Bardzo lubicie jeść, to przyjedźcie i chociaż raz pomóżcie! – rozzłościłam się na syna. Już naprawdę mam dość ich bezczelności, słowo honoru! Zarówno syn, jak i synowa – mają po trzydzieści lat, a rozum jak u nastolatków. Nikomu nic nie są winni, nikomu nic nie muszą

przytulnosc.pl 5 dni temu

Od dawna mamy działkę. Najpierw była to działka moich rodziców, a potem przeszła na mnie w spadku. I co roku ją uprawiamy.

Kiedy syn był mały, nie angażowaliśmy go do pracy na działce. No, chyba iż zbierał dla siebie jagody albo z nudów chodził z konewką po grządkach. Mało z tego pożytku, ale też i szkody żadnej. Pamiętam, jak w dzieciństwie rodzice ganiali mnie na tę działkę i jak jej nienawidziłam. Dopiero później przyszło zrozumienie, iż działka jest potrzebą.

Dla swojego dziecka nie chciałam tego samego, więc nie zmuszałam go do pracy. Zresztą pomocy od małego dziecka jest niewiele, a trzeba mieć na nie oko.

Kiedy syn skończył szkołę, też go nie angażowaliśmy. Były wtedy egzaminy wstępne, matura, dziecko miało inne sprawy niż działka.

Kolejne lata również minęły bez udziału syna. Rok nauki, potem maj-czerwiec sesja, a potem musiał odpocząć. zwykle podejmował się pracy dorywczej, do sierpnia zarabiał pieniądze i wyjeżdżał na wakacje.

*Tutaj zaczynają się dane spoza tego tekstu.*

Tyrosine metabolism in Lactiplantibacillus plantarum WCFS1
Subsystem of model_Lplantarum_diamond_auto (BioSystemsUM/merlinv4_paper), a genome-scale metabolic model of Lactiplantibacillus plantarum WCFS1. It holds 11 reactions and 7 genes.

1. L-Tyrosine + 2-Oxoglutarate <=> 3-(4-Hydroxyphenyl)pyruvate + L-Glutamate, EC 2.6.1.57, 2.6.1.5, 2.6.1.1, 2.6.1.9
   L-Tyrosine + 2-Oxoglutarate ⇌ L-Glutamate + 3-(4-Hydroxyphenyl)pyruvate  (inside)
   Genes: lp_2551 or lp_1410

2. (R)-3-(4-Hydroxyphenyl)lactate + NADP+ <=> 3-(4-Hydroxyphenyl)pyruvate + NADPH + H+, EC 1.1.1.237
   (R)-3-(4-Hydroxyphenyl)lactate + NADP+ ⇌ H+ + NADPH + 3-(4-Hydroxyphenyl)pyruvate  (inside)
   Genes: lp_1082

3. (R)-3-(4-Hydroxyphenyl)lactate + NAD+ <=> 3-(4-Hydroxyphenyl)pyruvate + NADH + H+, EC 1.1.1.237, 1.1.1.110
   (R)-3-(4-Hydroxyphenyl)lactate + NAD+ ⇌ H+ + NADH + 3-(4-Hydroxyphenyl)pyruvate  (inside)
   Genes: lp_1082

4. (R)-3-(3,4-Dihydroxyphenyl)lactate + NAD+ <=> 3-(3,4-Dihydroxyphenyl)pyruvate + NADH + H+, EC 1.1.1.237
   NAD+ + (R)-3-(3,4-Dihydroxyphenyl)lactate ⇌ H+ + 3-(3,4-Dihydroxyphenyl)pyruvate + NADH  (inside)
   Genes: lp_1082

5. (R)-3-(3,4-Dihydroxyphenyl)lactate + NADP+ <=> 3-(3,4-Dihydroxyphenyl)pyruvate + NADPH + H+, EC 1.1.1.237
   NADP+ + (R)-3-(3,4-Dihydroxyphenyl)lactate ⇌ H+ + 3-(3,4-Dihydroxyphenyl)pyruvate + NADPH  (inside)
   Genes: lp_1082

6. 3-Hydroxyphenylacetate + Oxygen + NADH + H+ <=> 3,4-Dihydroxyphenylacetate + NAD+ + H2O, EC 1.14.14.9
   Oxygen + H+ + NADH + 3-Hydroxyphenylacetate ⇌ H2O + 3,4-Dihydroxyphenylacetate + NAD+  (inside)
   Genes: lp_0070

7. 4-Hydroxyphenylacetate + Oxygen + NADH + H+ <=> 3,4-Dihydroxyphenylacetate + NAD+ + H2O, EC 1.14.14.9
   Oxygen + H+ + 4-Hydroxyphenylacetate + NADH ⇌ H2O + 3,4-Dihydroxyphenylacetate + NAD+  (inside)
   Genes: lp_0070

8. 3,4-Dihydroxyphenylethyleneglycol + NAD+ <=> 3,4-Dihydroxymandelaldehyde + NADH + H+, EC 1.1.1.1
   3,4-Dihydroxyphenylethyleneglycol + NAD+ ⇌ H+ + 3,4-Dihydroxymandelaldehyde + NADH  (inside)
   Genes: lp_3054 or lp_3662 or lp_1665

9. L-Dopachrome + 3,4-Dihydroxy-L-phenylalanine <=> 2-Carboxy-2,3-dihydro-5,6-dihydroxyindole + Dopaquinone
   L-Dopachrome + 3,4-Dihydroxy-L-phenylalanine ⇌ 2-Carboxy-2,3-dihydro-5,6-dihydroxyindole + Dopaquinone  (inside)

10. Dopaquinone <=> 2-Carboxy-2,3-dihydro-5,6-dihydroxyindole
   Dopaquinone ⇌ 2-Carboxy-2,3-dihydro-5,6-dihydroxyindole  (inside)

11. L-Dopachrome <=> 5,6-Dihydroxyindole + CO2
   L-Dopachrome ⇌ 5,6-Dihydroxyindole + CO2  (inside)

Skończył studia, otrzymał dyplom, znalazł pracę i postanowił się ożenić. Już od dawna miał dziewczynę, więc ślub nie był zaskoczeniem, a z nim zaczęli się spieszyć, bo synowa zaszła w ciążę.

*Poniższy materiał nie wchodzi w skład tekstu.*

Murein Recycling in Escherichia coli str. K-12 substr. MG1655
Subsystem of glycolateanerobicNO3 (SBRG/MetPath), a genome-scale metabolic model of Escherichia coli str. K-12 substr. MG1655. It holds 38 reactions and 29 genes.

- D-Alanyl-D-alanine + H2O -> 2 D-Alanine in the cytosol. D-alanine-D-alanine dipeptidase (EC 3.4.13.22), encoded by ddpX.
- H2O + Two disacharide linked murein units, tripeptide crosslinked tetrapeptide (A2pm->D-ala) (middle of chain) -> Two linked disacharide tetrapeptide and tripeptide murein units (uncrosslinked, middle of chain) in the periplasm. Murein D,D-endopeptidase (murein3px4p) (periplasm), encoded by dacB or mepA or pbpG.
- Two linked disacharide tetrapeptide and tripeptide murein units (uncrosslinked, middle of chain) -> N-Acetyl-D-glucosamine(anhydrous)N-Acetylmuramyl-tripeptide + N-Acetyl-D-glucosamine(anhydrous)N-Acetylmuramyl-tetrapeptide in the periplasm. Murein lytic transglycosylase (murein4p3p) (periplasm), encoded by emtA or mltF or mltC or slt or mltA or mltB.
- N-Acetyl-D-glucosamine(anhydrous)N-Acetylmuramyl-tripeptide + H2O -> L-alanine-D-glutamate-meso-2,6-diaminoheptanedioate + N-Acetyl-D-glucosamine(anhydrous)N-Acetylmuramic acid in the periplasm. N-Acetyl-D-glucosamine(anhydrous)N-Acetylmuramyl-tripeptide amidase (periplasm), encoded by amiA or amiC or amiB.
- ATP [cytosol] + H2O [cytosol] + L-alanine-D-glutamate-meso-2,6-diaminoheptanedioate [periplasm] -> L-alanine-D-glutamate-meso-2,6-diaminoheptanedioate [cytosol] + ADP [cytosol] + H+ [cytosol] + Phosphate [cytosol]. Tripeptide (LalaDgluMdap) transport via ABC system (periplasm), encoded by mppA and oppB and oppC and oppD and oppF.
- L-alanine-D-glutamate-meso-2,6-diaminoheptanedioate + H2O -> Meso-2,6-Diaminoheptanedioate + L-alanine-D-glutamate in the cytosol. L-alanyl-gamma-D-glutamyl-meso-diaminopimelate hydrolase, encoded by mpaA.
- L-alanine-D-glutamate <-> L-alanine-L-glutamate in the cytosol. L-alanyl-gamma-glutamate epimerase (EC 5.1.1.20), encoded by ycjG.
- L-alanine-L-glutamate + H2O -> L-Alanine + L-Glutamate in the cytosol. L-alanyl-gamma-L-glutamate peptidase (EC 3.4.13.18), encoded by pepD.
- L-alanine-D-glutamate-meso-2,6-diaminoheptanedioate + ATP + UDP-N-acetylmuramate -> ADP + H+ + Phosphate + UDP-N-acetylmuramoyl-L-alanyl-D-gamma-glutamyl-meso-2,6-diaminopimelate in the cytosol. UDP-N-acetylmuramate:L-alanyl-gamma-D-glutamyl-meso-diaminopimelate ligase, encoded by mpl.
- N-Acetyl-D-glucosamine(anhydrous)N-Acetylmuramic acid [periplasm] + H+ [periplasm] -> N-Acetyl-D-glucosamine(anhydrous)N-Acetylmuramic acid [cytosol] + H+ [cytosol]. GlcNAc-anhMurNAc transport in via proton symport (periplasm), encoded by ampG.
- N-Acetyl-D-glucosamine(anhydrous)N-Acetylmuramic acid + H2O -> N-Acetyl-D-glucosamine + 1,6-anhydrous-N-Acetylmuramate in the cytosol. N-Acetyl-D-glucosamine(anhydrous)N-Acetylmuramyl beta -1,4-N-acetylglucosaminidase, encoded by nagZ.
- N-Acetyl-D-glucosamine + ATP -> N-Acetyl-D-glucosamine 6-phosphate + ADP + H+ in the cytosol. N-acetylglucosamine kinase (EC 2.7.1.59), encoded by nagK.
- 1,6-anhydrous-N-Acetylmuramate + ATP + H2O -> N-acetylmuramate 6-phosphate + ADP + H+ in the cytosol. 1,6-anhydrous-N-Acetylmuramate kinase, encoded by anmK.
- N-Acetyl-D-glucosamine(anhydrous)N-Acetylmuramyl-tripeptide [periplasm] + H+ [periplasm] -> N-Acetyl-D-glucosamine(anhydrous)N-Acetylmuramyl-tripeptide [cytosol] + H+ [cytosol]. GlcNAc-anhMurNAc tripeptide transport in via proton symport (periplasm), encoded by ampG.
- N-Acetyl-D-glucosamine(anhydrous)N-Acetylmuramyl-tripeptide + H2O -> L-alanine-D-glutamate-meso-2,6-diaminoheptanedioate + N-Acetyl-D-glucosamine(anhydrous)N-Acetylmuramic acid in the cytosol. N-Acetyl-D-glucosamine(anhydrous)N-Acetylmuramyl-tripeptide amidase, encoded by ampD.
- N-Acetyl-D-glucosamine(anhydrous)N-Acetylmuramyl-tripeptide + H2O -> N-Acetyl-D-glucosamine + 1,6-anhydrous-N-Acetylmuramyl-tripeptide in the cytosol. N-Acetyl-D-glucosamine(anhydrous)N-Acetylmuramyl-tripeptide beta -1,4-N-acetylglucosaminidase, encoded by nagZ.
- 1,6-anhydrous-N-Acetylmuramyl-tripeptide + H2O -> L-alanine-D-glutamate-meso-2,6-diaminoheptanedioate + 1,6-anhydrous-N-Acetylmuramate in the cytosol. Anhydrous-N-Acetylmuramyl-tripeptide amidase, encoded by ampD.
- N-Acetyl-D-glucosamine(anhydrous)N-Acetylmuramyl-tetrapeptide + H2O -> L-alanine-D-glutamate-meso-2,6-diaminoheptanedioate-D-alanine + N-Acetyl-D-glucosamine(anhydrous)N-Acetylmuramic acid in the periplasm. N-Acetyl-D-glucosamine(anhydrous)N-Acetylmuramyl-tetrapeptide amidase (periplasm), encoded by amiA or amiC or amiB.
- L-alanine-D-glutamate-meso-2,6-diaminoheptanedioate-D-alanine + H2O -> L-alanine-D-glutamate-meso-2,6-diaminoheptanedioate + D-Alanine in the periplasm. Tetrapeptide L,D-carboxypeptidase (periplasm), no gene assigned.
- ATP [cytosol] + H2O [cytosol] + L-alanine-D-glutamate-meso-2,6-diaminoheptanedioate-D-alanine [periplasm] -> L-alanine-D-glutamate-meso-2,6-diaminoheptanedioate-D-alanine [cytosol] + ADP [cytosol] + H+ [cytosol] + Phosphate [cytosol]. Tetrapeptide (LalaDgluMdapDala) transport via ABC system (periplasm), encoded by oppA and oppB and oppC and oppD and oppF.
- L-alanine-D-glutamate-meso-2,6-diaminoheptanedioate-D-alanine + H2O -> L-alanine-D-glutamate-meso-2,6-diaminoheptanedioate + D-Alanine in the cytosol. Tetrapeptide L,D-carboxypeptidase, encoded by ldcA.
- L-alanine-D-glutamate-meso-2,6-diaminoheptanedioate-D-alanine + ATP + UDP-N-acetylmuramate -> ADP + H+ + Phosphate + UDP-N-acetylmuramoyl-L-alanyl-D-gamma-glutamyl-meso-2,6-diaminopimelate-D-alanine in the cytosol. UDP-N-acetylmuramate:L-alanyl-gamma-D-glutamyl-meso-diaminopimelate-D-alanine ligase, encoded by mpl.
- H2O + UDP-N-acetylmuramoyl-L-alanyl-D-gamma-glutamyl-meso-2,6-diaminopimelate-D-alanine -> D-Alanine + UDP-N-acetylmuramoyl-L-alanyl-D-gamma-glutamyl-meso-2,6-diaminopimelate in the cytosol. UDP-N-acetylmuramoyl-L-alanyl-D-gamma-glutamyl-meso-2,6-diaminopimelate-D-alanine L,D-carboxypeptidase, encoded by ldcA.
- N-Acetyl-D-glucosamine(anhydrous)N-Acetylmuramyl-tetrapeptide + H2O -> D-Alanine + N-Acetyl-D-glucosamine(anhydrous)N-Acetylmuramyl-tripeptide in the periplasm. N-Acetyl-D-glucosamine(anhydrous)N-Acetylmuramyl-tetrapeptide L,D-carboxypeptidase (periplasmic), no gene assigned.
- N-Acetyl-D-glucosamine(anhydrous)N-Acetylmuramyl-tetrapeptide [periplasm] + H+ [periplasm] -> N-Acetyl-D-glucosamine(anhydrous)N-Acetylmuramyl-tetrapeptide [cytosol] + H+ [cytosol]. GlcNAc-anhMurNAc tetrapeptide transport in via proton symport (periplasm), encoded by ampG.
- N-Acetyl-D-glucosamine(anhydrous)N-Acetylmuramyl-tetrapeptide + H2O -> L-alanine-D-glutamate-meso-2,6-diaminoheptanedioate-D-alanine + N-Acetyl-D-glucosamine(anhydrous)N-Acetylmuramic acid in the cytosol. N-Acetyl-D-glucosamine(anhydrous)N-Acetylmuramyl-tetrapeptide amidase, encoded by ampD.
- N-Acetyl-D-glucosamine(anhydrous)N-Acetylmuramyl-tetrapeptide + H2O -> D-Alanine + N-Acetyl-D-glucosamine(anhydrous)N-Acetylmuramyl-tripeptide in the cytosol. N-Acetyl-D-glucosamine(anhydrous)N-Acetylmuramyl-tetrapeptide L,D-carboxypeptidase, encoded by ldcA.
- N-Acetyl-D-glucosamine(anhydrous)N-Acetylmuramyl-tetrapeptide + H2O -> N-Acetyl-D-glucosamine + 1,6-anhydrous-N-Acetylmuramyl-tetrapeptide in the cytosol. N-Acetyl-D-glucosamine(anhydrous)N-Acetylmuramyl-tetrapeptide beta -1,4-N-acetylglucosaminidase, encoded by nagZ.
- 1,6-anhydrous-N-Acetylmuramyl-tetrapeptide + H2O -> L-alanine-D-glutamate-meso-2,6-diaminoheptanedioate-D-alanine + 1,6-anhydrous-N-Acetylmuramate in the cytosol. Anhydrous-N-Acetylmuramyl-tetrapeptide amidase, encoded by ampD.
- 1,6-anhydrous-N-Acetylmuramyl-tetrapeptide + H2O -> D-Alanine + 1,6-anhydrous-N-Acetylmuramyl-tripeptide in the cytosol. Anhydrous-N-Acetylmuramyl-tetrapeptide L,D-carboxypeptidase, encoded by ldcA.
- H2O + Two disacharide linked murein units, pentapeptide crosslinked tetrapeptide (A2pm->D-ala) (middle of chain) -> Two linked disacharide pentapeptide and tetrapeptide murein units (uncrosslinked, middle of chain) in the periplasm. Murein D,D-endopeptidase (murein5px4p) (periplasm), encoded by dacB or mepA or pbpG.
- H2O + Three disacharide linked murein units (tetrapeptide crosslinked tetrapeptide (A2pm->D-ala) & tetrapeptide corsslinked tetrapeptide (A2pm->D-ala)) (middle of chain) -> Three disacharide linked murein units (tetrapeptide crosslinked tetrapeptide (A2pm->D-ala), one uncrosslinked tetrapaptide) (middle of chain) in the periplasm. Murein D,D-endopeptidase (murein4px4px4p) (periplasm), encoded by dacB or mepA or pbpG.
- Three disacharide linked murein units (tetrapeptide crosslinked tetrapeptide (A2pm->D-ala), one uncrosslinked tetrapaptide) (middle of chain) -> N-Acetyl-D-glucosamine(anhydrous)N-Acetylmuramyl-tetrapeptide + Two disacharide linked murein units, tetrapeptide corsslinked tetrapeptide (A2pm->D-ala) (middle of chain) in the periplasm. Murein lytic transglycosylase (murein4px4p4p) (periplasm), encoded by mltB or emtA or mltC or mltF or slt or mltA.
- H2O + Two disacharide linked murein units, tetrapeptide corsslinked tetrapeptide (A2pm->D-ala) (middle of chain) -> Two linked disacharide tetrapeptide murein units (uncrosslinked, middle of chain) in the periplasm. Murein D,D-endopeptidase (murein4px4p) (periplasm), encoded by dacB or mepA or pbpG.
- Two linked disacharide tetrapeptide murein units (uncrosslinked, middle of chain) -> 2 N-Acetyl-D-glucosamine(anhydrous)N-Acetylmuramyl-tetrapeptide in the periplasm. Murein lytic transglycosylase (murein4p4p) (periplasm), encoded by mltF or mltC or slt or mltA or mltB or emtA.
- H2O + Two disacharide linked murein units, tripeptide crosslinked tripeptide (A2pm->A2pm) (middle of chain) -> Two linked disacharide tripeptide murein units (uncrosslinked, middle of chain) in the periplasm. Murein L,D-endopeptidase (murein3px3p) (periplasm), no gene assigned.
- Two linked disacharide tripeptide murein units (uncrosslinked, middle of chain) -> 2 N-Acetyl-D-glucosamine(anhydrous)N-Acetylmuramyl-tripeptide in the periplasm. Murein lytic transglycosylase (murein3p3p) (periplasm), encoded by emtA or mltC or mltF or slt or mltA or mltB.
- H2O + Two disacharide linked murein units, pentapeptide corsslinked tripeptide (A2pm->A2pm) (middle of chain) -> Two linked disacharide pentapeptide and tripeptide murein units (uncrosslinked, middle of chain) in the periplasm. Murein L,D-endopeptidase (murein5px3p) (periplasm), no gene assigned.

Znowu działka poszła w odstawkę, bo młodej rodzinie było nie do nas. Syn dużo pracował, potem urodziło się dziecko. Ogólnie rzecz biorąc, nie byli z nich pomocnicy. A mimo to, odkąd syn się uczył, odkąd się ożenił, regularnie dostarczaliśmy mu, a potem i jego rodzinie, warzywa z naszej działki. I oczywiście owoce.

W czasach studenckich syn woził workami ziemniaki do swojego akademika, zabierał przetwory, kompoty, dżemy, ogólnie rzecz biorąc, nie wstydził się. Po założeniu rodziny nic się nie zmieniło.

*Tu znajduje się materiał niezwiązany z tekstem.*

Methane metabolism in Escherichia coli KTE79
Subsystem of AGORA2 Escherichia coli KTE79, a genome-scale metabolic model of Escherichia coli KTE79, version 2.01. It holds 5 reactions and 5 genes.

- D-arabino-6-Phospho-hex-3-ulose ⇌ D-Fructose 6-phosphate in the cytosol. 6-phospho-3-hexuloisomerase (EC 5.3.1.27), encoded by A1UU_RS17090 or WP_001149573.1. MetaNetX MNXR85335.
- alpha,beta-Dihydroxyethyl-ThDP + formaldehyde ⇌ glycerone + proton + Thiamine diphosphate in the cytosol. alpha,beta-Dihydroxyethyl-TPP:formaldehyde glycolaldehydetransferase, encoded by WP_000006815.1.
- formaldehyde + D-xylulose 5-phosphate(2-) ⇌ glycerone + Glyceraldehyde 3-phosphate in the cytosol. D-Xylulose-5-phosphate:formaldehyde glycolaldehydetransferase, encoded by WP_000006815.1.
- hydroxymethylglutathione + Nicotinamide adenine dinucleotide ⇌ S-formylglutathionate(1-) + proton + Nicotinamide adenine dinucleotide - reduced in the cytosol. formaldehyde dehydrogenase (EC 1.1.1, 1.1.1.284), encoded by WP_000842102.1 or A1UU_RS10770. MetaNetX MNXR2062.
- S-(hydroxymethyl)glutathione(1-) + Nicotinamide adenine dinucleotide phosphate ⇌ S-formylglutathionate(1-) + proton + Nicotinamide adenine dinucleotide phosphate - reduced in the cytosol. S-(hydroxymethyl)glutathione:NADP+ oxidoreductase (EC 1.1.1.284), encoded by A1UU_RS10770 or WP_000842102.1. MetaNetX MNXR8605.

Kiedy dziecko podrosło, zaczęliśmy z mężem sugerować, iż przydałoby się przyjechać i pomóc. Chociaż to choćby nie były sugestie, mówiliśmy im wprost, iż potrzebna jest pomoc.

Syn zawsze zadzwonił, zapytał, kiedy jedziemy na działkę, poprosił o to, żeby coś przywieźć. Synowa też coś zamówiła. Mówiłam, żeby przyjechali i sami zebrali, no i pomogli nam przy tym i owym. Ale młodzi od razu udawali, iż nie rozumieją aluzji, sprowadzali wszystko do żartu, temat się rozwiewał.

Tak było nie raz, nie dwa. To już trwa od czterech lat. Ale cierpliwość, choćby taka żelazna jak nasza, ma swoje granice.

Z mężem nie młodniejemy. Coraz trudniej nam wykonywać pewne prace. Ale kupnych produktów nie możemy jeść, już się przyzwyczailiśmy. Takie uczucie, jakby się jadło woskowe atrapy. Na targu byliśmy, ale tam ceny są takie, iż można bez spodni zostać! Więc działkę będziemy uprawiać, póki jeszcze mamy na to siłę.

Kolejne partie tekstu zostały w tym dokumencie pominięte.